Word for word, restate the lines of the listing from the one that holds "- sulp-7 (SLC26A/SulP" through the very last line, and nothing more.

= = = = = = =

# sulfate transmembrane transporter activity (GO:0015116)

Organism: Caenorhabditis elegans
Source: WormEnrichr library GO Molecular Function 2018
Set type: genes annotated to a Gene Ontology molecular function

Genes (9):
- sulp-3 (Sulfate permease family protein 3)
- sulp-7 (SLC26A/SulP transporter domain-containing protein;STAS domain-containing protein)
- sulp-4 (STAS domain-containing protein)
- sulp-8 (STAS domain-containing protein)
- sulp-5 (STAS domain-containing protein)
- sulp-6 (STAS domain-containing protein)
- slc-25A10 (Mitochondrial dicarboxylate carrier)
- sulp-1 (STAS domain-containing protein)
- sulp-2 (STAS domain-containing protein)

= = = = = = =

• Exercise output:
- sulp-7 (SLC26A/SulP transporter domain-containing protein;STAS domain-containing protein)
- sulp-4 (STAS domain-containing protein)
- sulp-8 (STAS domain-containing protein)
- sulp-5 (STAS domain-containing protein)
- sulp-6 (STAS domain-containing protein)
- slc-25A10 (Mitochondrial dicarboxylate carrier)
- sulp-1 (STAS domain-containing protein)
- sulp-2 (STAS domain-containing protein)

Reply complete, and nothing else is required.